For 38 minutes on January 13, residents of Hawaii were forced to confront the possibility that they might become the first casualties of a nuclear attack on the United States. Though it turned out to be a result of human error, the incident has highlighted the many ways the United States is unprepared for the civilian consequences of a nuclear disaster. The response from the President, the only person with the authority to order a U.S. nuclear strike, came more than a day later: he dismissed the false alarm as “a state thing,” praising the state of Hawaii for taking “total responsibility.”
2017 was a year that showed the power of state government, and especially state government working in cooperation with active and informed citizens. Across a range of vital causes, political achievements at the state level have been bright spots on an otherwise bleak news landscape. This was especially true in the realm of climate change activism: after the President announced his decision to withdraw from the Paris Climate Accord, an assortment of governors, mayors, business leaders, and other groups declared their intention to honor the agreement despite the lack of support at the federal level. Recourse to state politics has become a popular avenue for progressive organizing in a period where the prospects for change at the national level seem dimmer than ever.
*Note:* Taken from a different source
SF3A2 (Homo sapiens): relations recorded in Comparative Toxicogenomics Database
Gene-to-gene relations here were derived automatically, often by joining two papers through a shared chemical. They need not mean that one gene acts on the other.

SF3A2 has its state changed by ATOX1 [PMID 15359738, 32278528]; ATP7A [PMID 11350187, 14985339, 15359738, 15467011, 15923132, 21336677 and 5 more]; ATP7B [PMID 15359738, 16549536, 24368744, 24522273, 32278528]; CLDN3 [PMID 15359738, 23053666]; CLDN4 [PMID 15359738, 23053666]; MTHFR [PMID 15359738, 24583748]; OGA; SCO1 [PMID 15359738, 21563821]; SCO2 [PMID 15359738, 21563821, 23345593]; SELENBP1 [PMID 15359738, 23720494]; SLC31A1 [PMID 15359738, 25594011, 32278528]; SLC31A2 [PMID 15359738, 24522273]; SMIM1 [PMID 15359738, 23720494].
SF3A2 is affected by 2,2',4,4'-Tetrabromodiphenyl ether [PMID 31675489]; 3,3',5,5'-tetrabromobisphenol A [PMID 31675489]; Arsenic [PMID 32525701]; Copper; FR900359 [PMID 37730182]; N(alpha)-methyl-L-tryptophan [PMID 31054353]; Resveratrol [PMID 23557933]; Selenium [PMID 19244175]; Vitamin E [PMID 19244175]; all-trans-retinoic acid [PMID 33167477]; aristolochic acid A [PMID 33212167]; atrazine [PMID 22378314]; benzo[a]pyrene [PMID 27901495]; bisphenol A [PMID 31675489]; bisphenol F [PMID 34186270]; cadmium atom [PMID 35301059]; cobalt dichloride [PMID 19320972, 19376846]; cyclosporin A [PMID 20106945, 25562108]; decabromodiphenyl ether [PMID 31675489]; dicrotophos [PMID 28302478]; enzyme inhibitor [PMID 23301498]; hinokiflavone [PMID 28884683]; ivermectin [PMID 32959892]; quercetin [PMID 21632981]; ribonucleotide.
SF3A2 is affected by sodium arsenite [PMID 34032870]; tamoxifen [PMID 15590111]; thimerosal [PMID 27188386]; valproic acid [PMID 17292431, 23179753, 25979313, 29154799].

Nuclear politics have been no exception, and Congressional support for checks on the president’s power to issue an order for a nuclear attack is growing. As early as last January, a bill introduced by Senator Ed Markey and Representative Ted Lieu sought to limit Presidential authority to order a nuclear strike. In November, a Senate hearing was called by Tennessee Republican Senator Bob Corker on the possibility of introducing formal checks on Presidential nuclear authority. One of the many proposed amendments to this policy is the Betts/Waxman solution, which would require both the Secretary of Defense and the Attorney General to sign off on any presidential launch order. This would provide for some level of legal oversight of the decision, and verify that the order was in fact made by the President, lowering the possibility of mistaken strikes due to cyberattacks.
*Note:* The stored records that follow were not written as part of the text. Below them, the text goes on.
- prostaglandin H2(1-) ⇌ prostaglandin D2(1-) in the cytoplasm. Prostaglandin-H2 D-isomerase [Precursor] (EC 5.3.99.2), encoded by HPGDS [HGNC:17890] or PTGDS [HGNC:9592]. PMID 9065498, 9353279. noted on RER, but also cytoplasmic structures NJ
- prostaglandin D2(1-) ⇌ water + 15-deoxy-PGD2 in the cytoplasm. RE3422, no gene assigned. PMID 11786541, 8521498.
- prostaglandin H2(1-) ⇌ proton + malonaldehyde + 12S-HHTrE in the cytoplasm. RE1077 (EC 5.3.99.5), no gene assigned. PMID 11097184, 6440597, 6812567.
- prostaglandin E1(1-) ⇌ water + prostaglandin A1(1-) in the cytoplasm. RE3568, no gene assigned. PMID 234423.
- prostaglandin A1(1-) ⇌ prostaglandin C1(1-) in the cytoplasm. RE3556 (EC 5.3.3.9), no gene assigned. PMID 234423.
- prostaglandin C1(1-) ⇌ prostaglandin B1 in the cytoplasm. RE3565 (EC 5.3.3.9), no gene assigned. PMID 234423.
- glutathionate(1-) + prostaglandin A1(1-) ⇌ S-(PGA1)-glutathione in the cytoplasm. RE3557 (EC 2.5.1.18), no gene assigned. PMID 9755286.
- prostaglandin H1 ⇌ prostaglandin E1(1-) in the cytoplasm. RE3587 (EC 5.3.99.3), no gene assigned. PMID 9115911, 9732298.
- proton + NADH(2-) + 12-dehydro-leukotriene B4 ⇌ NAD(1-) + 10,11-dihydro-12-oxo-LTB4 in the cytoplasm. RE3430, encoded by CBR1 [HGNC:1548]. PMID 8244977, 9862787.
- water + NAD(1-) + 20-oxoleukotriene B4 ⇌ 2 proton + NADH(2-) + 20-hydroxy-20-oxoleukotriene B4(2-) in the cytoplasm. RE3012 (EC 1.2.1.3), encoded by ALDH3A1 [HGNC:405] or ALDH9A1 [HGNC:412]. PMID 11368003, 9799565, 9862787.
- NAD(1-) + 3(S),12(R)-dihydroxy-5-oxo-eicosa-8E,10E,14Z-trienoyl-CoA ⇌ proton + NADH(2-) + 3,5-dioxo-12(R)-hydroxy-eicosa-8E,10E,14Z-trienoyl-CoA in the cytoplasm. RE3338 (EC 1.1.1.35), encoded by HSD17B10 [HGNC:4800]. PMID 7649996.
- NAD(1-) + 3(S),12(S)-dihydroxy-5-oxo-eicosa-8E,10E,14Z-trienoyl-CoA ⇌ proton + NADH(2-) + 3,5-dioxo-12(S)-hydroxy-eicosa-8E,10E,14Z-trienoyl-CoA in the cytoplasm. RE3340 (EC 1.1.1.35), encoded by HSD17B10 [HGNC:4800]. PMID 7649996.
- NAD(1-) + 3(S),5(S),12(R)-trihydroxy-eicosa-8-trans-6,14-cis-trienoyl-CoA ⇌ proton + NADH(2-) + 3-oxo-5(S),12(R)-dihydroxy-eicosa-8-trans-6,14-cis-trienoyl-CoA in the cytoplasm. RE3448 (EC 1.1.1.35), encoded by HSD17B10 [HGNC:4800]. PMID 11368003, 9862787.
- NAD(1-) + 20-CoA-20-oxo-18R-hydroxyleucotriene B4 ⇌ proton + NADH(2-) + 18,20-dioxo-20-CoA-leukotriene B4 in the cytoplasm. RE3564 (EC 1.1.1.35), encoded by HSD17B10 [HGNC:4800]. PMID 12054595.
- 5 proton + 3 arachidonate + 5 superoxide ⇌ 4 water + 3 9-peroxy-5Z,7E,11Z,14Z-eicosatetraenoate in the cytoplasm. RE3449, no gene assigned. PMID 2123555.
- dioxygen + L-ascorbate + 9-peroxy-5Z,7E,11Z,14Z-eicosatetraenoate → monodehydro-L-ascorbate(1-) + 9,11-cycloperoxy-5-hydroperoxy-6E,14Z-eicosadienoate in the cytoplasm. RE3451, no gene assigned. PMID 2123555.
- 2 L-ascorbate + 9,11-cycloperoxy-5-hydroperoxy-6E,14Z-eicosadienoate ⇌ water + 2 dehydroascorbide(1-) + 5,9,11-trihydroxyprosta-6E,14Z-dien-1-oate in the cytoplasm. RE3450, no gene assigned. PMID 2123555.
- 11,15-cyclo-12,14-cycloperoxy-8-hydroperoxy-5Z,9E-eicosadienoic + 2 L-ascorbate ⇌ water + 11,15-cyclo-8,12,14-trihydroxy-(5Z,9E)-eicosadienoic acid + 2 dehydroascorbide(1-) in the cytoplasm. RE3453, no gene assigned. PMID 2123555.
- 2 L-ascorbate + 5,9-cyclo-6,8-cycloperoxy-12-hydroperoxy-(10E,14Z)-eicosadienoic acid ⇌ water + 2 dehydroascorbide(1-) + 5,9-cyclo-6,8,12-trihydroxy-(10E,14Z)-eicosadienoic acid in the cytoplasm. RE3456, no gene assigned. PMID 2123555.
- proton + 9,11-cycloperoxy-15-hydroperoxy-5Z,13E-eicosadienoate + 2 L-ascorbate ⇌ water + prostaglandin F2alpha + 2 dehydroascorbide(1-) in the cytoplasm. RE3459, no gene assigned. PMID 2123555.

The administration’s dismissive response seems to praise Hawaii for owning up to its mistake, as if this amounted to a tacit acceptance of the administration’s abdication of its responsibility as steward of the American nuclear arsenal. It also highlights a drastic and potentially devastating asymmetry in the distribution of nuclear authority in the United States: while the President can order a first strike, state and local governments are largely in charge of dealing with the fallout, from that decision. Across the country, states are revisiting the nuclear chapter of their Emergency Management Plans, many of which have not been revised in decades in an attempt to prepare residents for a world where leaders openly threaten nuclear strikes. Many of these plans are still based on attack scenarios that were designed with the Soviet nuclear arsenal in mind.
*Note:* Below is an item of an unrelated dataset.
4-Nitroquinoline-1-oxide
Cyprinus carpio, Comparative Toxicogenomics Database, MeSH D015112

Effects on cell and tissue processes:
- 4-Nitroquinoline-1-oxide results in increased micronucleus organization, in Brain, Cells, Cultured (PMID 32700163)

In an era of nuclear uncertainty, it is state governments that will bear the burden of managing the aftermath of a hypothetical nuclear attack. This means that states can and should play a major role in the conversation around limiting Presidential nuclear strike authority and reducing the United States’ nuclear arsenal. States across the country have already begun taking action to demand the President be stripped of his or her unchecked ability to launch a nuclear weapon. California, Maryland, Massachusetts, Iowa, and Vermont have introduced resolutions in support of “checks and balances” on that unilateral power in the form of bills like Representative Smith’s No First Use bill or the Markey-Lieu bill that, like going to war, would move the decision to Congress. States can act as catalysts for change at the federal level by giving voice to growing concerns about nuclear instability and acknowledging the ways in which an aggressive nuclear stance takes resources away from other essential issues, states can act as catalysts for change at the federal level.